EXERCISE AIM: Below are the records. Retype exactly the lines between the lines holding "MWtRNA27: tRNA-Gly [K14225]" and "MWtRNA48: tRNA-Lys [K14229]", inclusive.

________________

A KEGG organism pathway
Organism: Staphylococcus aureus subsp. aureus MW2 (CA-MRSA) (Prokaryotes > Bacteria > Bacilli > Staphylococcus)

Reactions
L-Tyrosine => L-Tyrosyl-tRNA(Tyr). ATP + L-Tyrosine + tRNA(Tyr) <=> AMP + Diphosphate + L-Tyrosyl-tRNA(Tyr) (R02918, EC 6.1.1.1). Catalysed by tyrosyl-tRNA synthetase: tyrS (MW1671).
L-Alanine => L-Alanyl-tRNA. ATP + L-Alanine + tRNA(Ala) <=> AMP + Diphosphate + L-Alanyl-tRNA (R03038, EC 6.1.1.7). Catalysed by alanyl-tRNA synthetase: alaS (MW1568).
L-Arginine => L-Arginyl-tRNA(Arg). ATP + L-Arginine + tRNA(Arg) <=> AMP + Diphosphate + L-Arginyl-tRNA(Arg) (R03646, EC 6.1.1.19). Catalysed by arginyl-tRNA synthetase: argS (MW0571).
L-Asparagine => L-Asparaginyl-tRNA(Asn). ATP + L-Asparagine + tRNA(Asn) <=> AMP + Diphosphate + L-Asparaginyl-tRNA(Asn) (R03648, EC 6.1.1.22). Catalysed by asparaginyl-tRNA synthetase: asnS (MW1344).
L-Asparaginyl-tRNA(Asn) => L-Aspartyl-tRNA(Asn). L-Asparaginyl-tRNA(Asn) + L-Glutamate + Orthophosphate + ADP <=> L-Aspartyl-tRNA(Asn) + L-Glutamine + ATP + H2O (R04212, EC 6.3.5.6). Catalysed by aspartyl-tRNA(Asn)/glutamyl-tRNA(Gln) amidotransferase subunit A: MW1841; aspartyl-tRNA(Asn)/glutamyl-tRNA(Gln) amidotransferase subunit B: MW1840; aspartyl-tRNA(Asn)/glutamyl-tRNA(Gln) amidotransferase subunit C: MW1842.
L-Cysteine => L-Cysteinyl-tRNA(Cys). ATP + L-Cysteine + tRNA(Cys) <=> AMP + Diphosphate + L-Cysteinyl-tRNA(Cys) (R03650, EC 6.1.1.16). Catalysed by cysteinyl-tRNA synthetase: cysS (MW0485).
L-Glutamate => L-Glutamyl-tRNA(Gln). ATP + L-Glutamate + tRNA(Gln) <=> AMP + Diphosphate + L-Glutamyl-tRNA(Gln) (R03651, EC 6.1.1.24). Catalysed by nondiscriminating glutamyl-tRNA synthetase: gltX (MW0483).
Glutaminyl-tRNA => L-Glutamyl-tRNA(Gln). Glutaminyl-tRNA + L-Glutamate + Orthophosphate + ADP <=> L-Glutamyl-tRNA(Gln) + L-Glutamine + ATP + H2O (R03905, EC 6.3.5.7). Catalysed by aspartyl-tRNA(Asn)/glutamyl-tRNA(Gln) amidotransferase subunit A: MW1841; aspartyl-tRNA(Asn)/glutamyl-tRNA(Gln) amidotransferase subunit B: MW1840; aspartyl-tRNA(Asn)/glutamyl-tRNA(Gln) amidotransferase subunit C: MW1842.
Glycine => Glycyl-tRNA(Gly). ATP + Glycine + tRNA(Gly) <=> AMP + Diphosphate + Glycyl-tRNA(Gly) (R03654, EC 6.1.1.14). Catalysed by glycyl-tRNA synthetase: glyS (MW1517).
L-Histidine => L-Histidyl-tRNA(His). ATP + L-Histidine + tRNA(His) <=> AMP + Diphosphate + L-Histidyl-tRNA(His) (R03655, EC 6.1.1.21). Catalysed by histidyl-tRNA synthetase: hisS (MW1581).
L-Isoleucine => L-Isoleucyl-tRNA(Ile). ATP + L-Isoleucine + tRNA(Ile) <=> AMP + Diphosphate + L-Isoleucyl-tRNA(Ile) (R03656, EC 6.1.1.5). Catalysed by isoleucyl-tRNA synthetase: ileS (MW1076).
L-Leucine => L-Leucyl-tRNA. ATP + L-Leucine + tRNA(Leu) <=> AMP + Diphosphate + L-Leucyl-tRNA (R03657, EC 6.1.1.4). Catalysed by leucyl-tRNA synthetase: leuS (MW1701).
L-Lysine => L-Lysyl-tRNA. ATP + L-Lysine + tRNA(Lys) <=> AMP + Diphosphate + L-Lysyl-tRNA (R03658, EC 6.1.1.6). Catalysed by lysyl-tRNA synthetase, class II: lysS (MW0472).
L-Methionine => L-Methionyl-tRNA. ATP + L-Methionine + tRNA(Met) <=> AMP + Diphosphate + L-Methionyl-tRNA (R03659, EC 6.1.1.10). Catalysed by methionyl-tRNA synthetase: metS (MW0445).
L-Methionyl-tRNA + 10-Formyltetrahydrofolate <=> Tetrahydrofolate + N-Formylmethionyl-tRNA (R03940, EC 2.1.2.9). Catalysed by methionyl-tRNA formyltransferase: MW1099.
L-Phenylalanine => L-Phenylalanyl-tRNA(Phe). ATP + L-Phenylalanine + tRNA(Phe) <=> AMP + Diphosphate + L-Phenylalanyl-tRNA(Phe) (R03660, EC 6.1.1.20). Catalysed by phenylalanyl-tRNA synthetase alpha chain: pheS (MW1021); phenylalanyl-tRNA synthetase beta chain: pheT (MW1022).
L-Proline => L-Prolyl-tRNA(Pro). ATP + L-Proline + tRNA(Pro) <=> AMP + Diphosphate + L-Prolyl-tRNA(Pro) (R03661, EC 6.1.1.15). Catalysed by prolyl-tRNA synthetase: proS (MW1146).
L-Serine => L-Seryl-tRNA(Ser). ATP + L-Serine + tRNA(Ser) <=> AMP + Diphosphate + L-Seryl-tRNA(Ser) (R03662, EC 6.1.1.11). Catalysed by seryl-tRNA synthetase: serS (MW0009).
L-Threonine => L-Threonyl-tRNA(Thr). ATP + L-Threonine + tRNA(Thr) <=> AMP + Diphosphate + L-Threonyl-tRNA(Thr) (R03663, EC 6.1.1.3). Catalysed by threonyl-tRNA synthetase: thrS (MW1626).
L-Tryptophan => L-Tryptophanyl-tRNA(Trp). ATP + L-Tryptophan + tRNA(Trp) <=> AMP + Diphosphate + L-Tryptophanyl-tRNA(Trp) (R03664, EC 6.1.1.2). Catalysed by tryptophanyl-tRNA synthetase: trpS (MW0878).
L-Valine => L-Valyl-tRNA(Val). ATP + L-Valine + tRNA(Val) <=> AMP + Diphosphate + L-Valyl-tRNA(Val) (R03665, EC 6.1.1.9). Catalysed by valyl-tRNA synthetase: valS (MW1607).
L-Aspartate => L-Aspartyl-tRNA(Asp). tRNA(Asp) + L-Aspartate + ATP <=> L-Aspartyl-tRNA(Asp) + Diphosphate + AMP (R05577, EC 6.1.1.12). Catalysed by aspartyl-tRNA synthetase: aspS (MW1580).
L-Glutamate => L-Glutamyl-tRNA(Glu). tRNA(Glu) + L-Glutamate + ATP <=> L-Glutamyl-tRNA(Glu) + Diphosphate + AMP (R05578, EC 6.1.1.24). Catalysed by nondiscriminating glutamyl-tRNA synthetase: gltX.
L-Serine => L-Seryl-tRNA(Sec). ATP + L-Serine + tRNA(Sec) <=> AMP + Diphosphate + L-Seryl-tRNA(Sec) (R08218, EC 6.1.1.11). Catalysed by seryl-tRNA synthetase: serS.

Other genes on the map
MWtRNA11: tRNA-Ala [K14218]
MWtRNA42: tRNA-Ala [K14218]
MWtRNA51: tRNA-Ala [K14218]
MWtRNA09: tRNA-Arg [K14219]
MWtRNA13: tRNA-Arg [K14219]
MWtRNA16: tRNA-Arg [K14219]
MWtRNA44: tRNA-Arg [K14219]
MWtRNA15: tRNA-Asn [K14220]
MWtRNA19: tRNA-Asn [K14220]
MWtRNA60: tRNA-Asn [K14220]
MWtRNA02: tRNA-Asp [K14221]
MWtRNA23: tRNA-Asp [K14221]
MWtRNA35: tRNA-Asp [K14221]
MWtRNA38: tRNA-Asp [K14221]
MWtRNA28: tRNA-Cys [K14222]
MWtRNA29: tRNA-Gln [K14223]
MWtRNA56: tRNA-Gln [K14223]
MWtRNA01: tRNA-Glu [K14224]
MWtRNA18: tRNA-Glu [K14224]
MWtRNA59: tRNA-Glu [K14224]
MWtRNA07: tRNA-Gly [K14225]
MWtRNA20: tRNA-Gly [K14225]
MWtRNA26: pseudogene [K14225]
MWtRNA27: tRNA-Gly [K14225]
MWtRNA46: tRNA-Gly [K14225]
MWtRNA53: tRNA-Gly [K14225]
MWtRNA21: tRNA-His [K14226]
MWtRNA30: tRNA-His [K14226]
MWtRNA12: tRNA-Ile [K14227]
MWtRNA52: tRNA-Ile [K14227]
MWtRNA08: tRNA-Leu [K14228]
MWtRNA25: tRNA-Leu [K14228]
MWtRNA45: tRNA-Leu [K14228]
MWtRNA47: tRNA-Leu [K14228]
MWtRNA54: tRNA-Leu [K14228]
MWtRNA06: tRNA-Lys [K14229]
MWtRNA48: tRNA-Lys [K14229]
MWtRNA55: tRNA-Lys [K14229]
MWtRNA24: tRNA-Met [K14230]
MWtRNA36: tRNA-Met [K14230]
MWtRNA40: tRNA-Met [K14230]
MWtRNA41: tRNA-Met [K14230]
MWtRNA22: tRNA-Phe [K14231]
MWtRNA34: tRNA-Phe [K14231]
MWtRNA10: tRNA-Pro [K14232]
MWtRNA43: tRNA-Pro [K14232]
MWtRNA03: tRNA-Ser [K14233]
MWtRNA14: tRNA-Ser [K14233]
MWtRNA17: tRNA-Ser [K14233]
MWtRNA37: tRNA-Ser [K14233]
MWtRNA39: tRNA-Ser [K14233]
MWtRNA05: tRNA-Thr [K14234]
MWtRNA33: tRNA-Thr [K14234]
MWtRNA49: tRNA-Thr [K14234]
MWtRNA31: tRNA-Trp [K14235]
MWtRNA32: tRNA-Tyr [K14236]
MWtRNA57: tRNA-Tyr [K14236]
MWtRNA04: tRNA-Val [K14237]
MWtRNA50: tRNA-Val [K14237]
MWtRNA58: tRNA-Val [K14237]

Name of this pathway: Aminoacyl-tRNA biosynthesis - Staphylococcus aureus subsp. aureus MW2 (CA-MRSA)
KEGG pathway sam00970
Class: Genetic Information Processing > Translation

________________

WRITTEN ANSWER:
MWtRNA27: tRNA-Gly [K14225]
MWtRNA46: tRNA-Gly [K14225]
MWtRNA53: tRNA-Gly [K14225]
MWtRNA21: tRNA-His [K14226]
MWtRNA30: tRNA-His [K14226]
MWtRNA12: tRNA-Ile [K14227]
MWtRNA52: tRNA-Ile [K14227]
MWtRNA08: tRNA-Leu [K14228]
MWtRNA25: tRNA-Leu [K14228]
MWtRNA45: tRNA-Leu [K14228]
MWtRNA47: tRNA-Leu [K14228]
MWtRNA54: tRNA-Leu [K14228]
MWtRNA06: tRNA-Lys [K14229]
MWtRNA48: tRNA-Lys [K14229]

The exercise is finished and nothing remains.